Ma non il bel libro di Tania Toffanin, Fabbriche invisibili. Storie di donne, lavoranti a domicilio, che, con competenza ed eleganza, ci spalanca le porte di questo sconosciuto universo di fatica femminile. Poiché, come sostiene l’autrice, a determinare l’invisibilità della forza-lavoro a domicilio “è stato senza dubbio il genere di appartenenza”. Si tratta, infatti, – afferma Toffanin – “di donne con scarsa qualifica professionale e basso livello di scolarità, in condizione di limitata autonomia, per la dipendenza da carichi di lavoro di cura o perché affette da patologie croniche, che non hanno risorse familiari alle quali attingere e che, nonostante le difficoltà presenti, devono contribuire al bilancio familiare”. Di conseguenza, “la loro debole posizione nel sistema occupazionale e la mancanza di sostegni dalle istituzioni hanno, di fatto, aumentato la loro vulnerabilità e, parimenti, la piena subalternità alle condizioni imposte dalle imprese committenti” (p. 209). Con profondità storica, sguardo globale e l’utilizzo raffinato degli strumenti dell’analisi sociologica, Tania Toffanin interroga e spiega lo stretto rapporto di funzionalità tra il lavoro a domicilio e lo sviluppo capitalistico, intrecciandolo con l’analisi (brillante ed efficace) del rapporto tra il lavoro a domicilio e il lavoro riproduttivo.
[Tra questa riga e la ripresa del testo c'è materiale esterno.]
AGORA2 Paenibacillus barengoltzii G22: Peptide metabolism
Organism: Paenibacillus barengoltzii G22
18 reactions and 5 genes.
Reactions are grouped by the subsystem they have in other AGORA2 strains.

- L-alanyl-L-aspartate + H2O ⇌ L-alanine + L-aspartate in the cytoplasm. Hydrolysis of L-alanyl-L-aspartate (EC 3.4.11.23), encoded by g.31355.CDS.222 or g.31355.CDS.1873 or g.31355.CDS.3241 or g.31355.CDS.2001 or g.31355.CDS.1619.
- L-alanyl-L-glutamine + H2O ⇌ L-alanine + L-glutamine in the cytoplasm. Hydrolysis of L-alanyl-L-glutamine (EC 3.4.11.23), encoded by g.31355.CDS.1873 or g.31355.CDS.222 or g.31355.CDS.3241 or g.31355.CDS.1619 or g.31355.CDS.2001.
- L-alanyl-L-glutamate + H2O ⇌ L-alanine + L-glutamate in the cytoplasm. Hydrolysis of L-alanyl-L-glutamate (EC 3.4.11.23), encoded by g.31355.CDS.3241 or g.31355.CDS.1873 or g.31355.CDS.222 or g.31355.CDS.1619 or g.31355.CDS.2001.
- L-alanylglycine + H2O ⇌ L-alanine + Glycine in the cytoplasm. Hydrolysis of L-alanylglycine (EC 3.4.11.23), encoded by g.31355.CDS.3241 or g.31355.CDS.222 or g.31355.CDS.1873 or g.31355.CDS.2001 or g.31355.CDS.1619.
- L-alanyl-L-histidine + H2O ⇌ L-alanine + L-histidine in the cytoplasm. Hydrolysis of L-alanyl-L-histidine (EC 3.4.11.23), encoded by g.31355.CDS.3241 or g.31355.CDS.1873 or g.31355.CDS.222 or g.31355.CDS.2001 or g.31355.CDS.1619.
- L-alanyl-L-leucine + H2O ⇌ L-alanine + L-leucine in the cytoplasm. Hydrolysis of L-alanyl-L-leucine (EC 3.4.11.23), encoded by g.31355.CDS.1873 or g.31355.CDS.222 or g.31355.CDS.3241 or g.31355.CDS.1619 or g.31355.CDS.2001.
- L-alanyl-L-threonine + H2O ⇌ L-alanine + L-threonine in the cytoplasm. Hydrolysis of L-alanyl-L-threonine (EC 3.4.11.23), encoded by g.31355.CDS.3241 or g.31355.CDS.222 or g.31355.CDS.1873 or g.31355.CDS.1619 or g.31355.CDS.2001.
- H2O + L-methionyl-L-alanine ⇌ L-alanine + L-methionine in the cytoplasm. Hydrolysis of L-methionyl-L-alanine (EC 3.4.11.23), encoded by g.31355.CDS.3241 or g.31355.CDS.1873 or g.31355.CDS.222 or g.31355.CDS.1619 or g.31355.CDS.2001.
- Glycyl-L-methionine + H2O ⇌ Glycine + L-methionine in the cytoplasm. Hydrolysis of Glycyl-L-methionine (EC 3.4.11.23), encoded by g.31355.CDS.3241 or g.31355.CDS.222 or g.31355.CDS.1873 or g.31355.CDS.1619 or g.31355.CDS.2001.
- Glycyl-L-asparagine + H2O ⇌ L-asparagine + Glycine in the cytoplasm. Hydrolysis of Glycyl-L-asparagine (EC 3.4.11.23), encoded by g.31355.CDS.222 or g.31355.CDS.1873 or g.31355.CDS.3241 or g.31355.CDS.1619 or g.31355.CDS.2001.
- Glycyl-L-aspartate + H2O ⇌ L-aspartate + Glycine in the cytoplasm. Hydrolysis of Glycyl-L-aspartate (EC 3.4.11.23), encoded by g.31355.CDS.1873 or g.31355.CDS.222 or g.31355.CDS.3241 or g.31355.CDS.2001 or g.31355.CDS.1619.
- Glycyl-L-glutamine + H2O ⇌ L-glutamine + Glycine in the cytoplasm. Hydrolysis of Glycyl-L-glutamine (EC 3.4.11.23), encoded by g.31355.CDS.3241 or g.31355.CDS.1873 or g.31355.CDS.222 or g.31355.CDS.1619 or g.31355.CDS.2001.
- Glycyl-L-glutamate + H2O ⇌ L-glutamate + Glycine in the cytoplasm. Hydrolysis of Glycyl-L-glutamate (EC 3.4.11.23), encoded by g.31355.CDS.1873 or g.31355.CDS.222 or g.31355.CDS.3241 or g.31355.CDS.1619 or g.31355.CDS.2001.
- Glycylleucine + H2O ⇌ Glycine + L-leucine in the cytoplasm. Hydrolysis of Glycylleucine (EC 3.4.11.2), encoded by g.31355.CDS.3241 or g.31355.CDS.1873 or g.31355.CDS.222 or g.31355.CDS.2001 or g.31355.CDS.1619.
- Glycylphenylalanine + H2O ⇌ Glycine + L-phenylalanine in the cytoplasm. Hydrolysis of Glycylphenylalanine (EC 3.4.11.2), encoded by g.31355.CDS.222 or g.31355.CDS.1873 or g.31355.CDS.3241 or g.31355.CDS.1619 or g.31355.CDS.2001.
- Glycylproline + H2O ⇌ Glycine + L-proline in the cytoplasm. Hydrolysis of Prolylglycine (EC 3.4.13.18), encoded by g.31355.CDS.222 or g.31355.CDS.1873 or g.31355.CDS.3241 or g.31355.CDS.2001 or g.31355.CDS.1619.
- Glycyl-L-tyrosine + H2O ⇌ Glycine + L-tyrosine in the cytoplasm. Hydrolysis of Glycyl-L-tyrosine (EC 3.4.11.23), encoded by g.31355.CDS.3241 or g.31355.CDS.1873 or g.31355.CDS.222 or g.31355.CDS.1619 or g.31355.CDS.2001.
- Gly-Cys + H2O → L-cysteine + Glycine in the cytoplasm. Gly-Cys aminopeptidase, encoded by g.31355.CDS.3241 or g.31355.CDS.1873 or g.31355.CDS.222 or g.31355.CDS.1619 or g.31355.CDS.2001.
Sulfur metabolism - Litorimonas sp. RW-G-Af-16
KEGG pathway lij00920
Organism: Litorimonas sp. RW-G-Af-16 (Prokaryotes > Bacteria > Alphaproteobacteria > Litorimonas)
Only part of this genome's gene assignments is listed here.
Class: Metabolism > Energy metabolism

Reactions
Sulfate <=> Adenylyl sulfate. ATP + Sulfate <=> Diphosphate + Adenylyl sulfate (R00529, EC 2.7.7.4). Catalysed by sulfate adenylyltransferase subunit 2: cysD (ACJ3XI_04990).
A KEGG organism pathway
Organism: Streptomyces luomodiensis (Prokaryotes > Bacteria > Actinomycetota > Streptomyces)

Genes:
- secD (PS467_33765): (GenBank) protein translocase subunit SecD [K03072]
- secD (PS467_32465): (GenBank) protein translocase subunit SecD [K12257]
- secF (PS467_33770): (GenBank) protein translocase subunit SecF [K03074]
- secE (PS467_23785): (GenBank) preprotein translocase subunit SecE [K03073]
- secG (PS467_11515): (GenBank) preprotein translocase subunit SecG [K03075]
- secY (PS467_24120): (GenBank) preprotein translocase subunit SecY [K03076]
- yajC (PS467_33760): (GenBank) preprotein translocase subunit YajC [K03210]
- yidC (PS467_21290): (GenBank) membrane protein insertase YidC [K03217]
- secA (PS467_17255): (GenBank) preprotein translocase subunit SecA [K03070; EC 7.4.2.8]
- ftsY (PS467_29290): (GenBank) signal recognition particle-docking protein FtsY [K03110]
- ffh (PS467_29320): (GenBank) signal recognition particle protein [K03106; EC 3.6.5.4]
- PS467_03505: twin-arginine translocase TatA/TatE family subunit [K03116]
- tatA (PS467_09695): (GenBank) Sec-independent protein translocase subunit TatA [K03116]
- PS467_26825: sec-independent translocase [K03117]
- tatC (PS467_09690): (GenBank) twin-arginine translocase subunit TatC [K03118]

This pathway is Bacterial secretion system - Streptomyces luomodiensis.
KEGG pathway sluo03070
Class: Environmental Information Processing > Membrane transport

Gram-negative bacteria secrete a wide range of proteins whose functions include biogenesis of organelles, such as pilli and flagella, nutrient acquisition, virulence, and efflux of drugs and other toxins. Six distinct secretion systems have been shown to mediate protein export through the inner and outer membranes of Gram-negative bacteria. These pathways are highly conserved throughout the Gram-negative bacterial species. In Gram-positive bacteria, secreted proteins are commonly translocated across the single membrane by the Sec pathway or the two-arginine (Tat) pathway.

Distruggendo senza pietà gli stereotipi diffusi, anche quelli presenti nel dibattito scientifico, il libro ci introduce in milioni di case-fabbriche invisibili, in Italia, negli Stati Uniti, in Europa, e altrove, laddove si producono le merci più disparate (anche quelle tanto utili ai settori più avanzati della robotica, a dimostrazione del fatto che anche le più avanzate tecnologie incorporano pur sempre lavoro sfruttato o sottopagato): cinghie di trasmissione, componenti di quadri elettrici, armi, giocattoli, calzature, capi d’abbigliamento, ecc. Toffanin ci fa incontrare anche decine di lavoratrici a domicilio del nord est italiano, ovvero quel territorio che un tempo era il fior all’occhiello del modello capitalistico italiano (“piccolo è bello”) e che ora vive una profonda crisi, e ci fa scoprire, con amarezza, che le storie di ipersfruttamento delle lavoratrici a domicilio di oggi assomigliano maledettamente a quelle di decenni e, forse, secoli fa: “A domicilio non sei mai pagata abbastanza. Con la scusa che ero a casa lavoravo sempre in modo spezzettato così stavo fino a mezzanotte per recuperare. Mi svegliavo alle sette di mattina. Alle otto i figli andavano a scuola. Di mattina lavoravo due ore e di pomeriggio, dalle due fino alle sei, poi preparavo la cena e dopo cena, dalle nove fino a mezzanotte o l’una. Le interruzioni erano tante e variabili” (p. 187).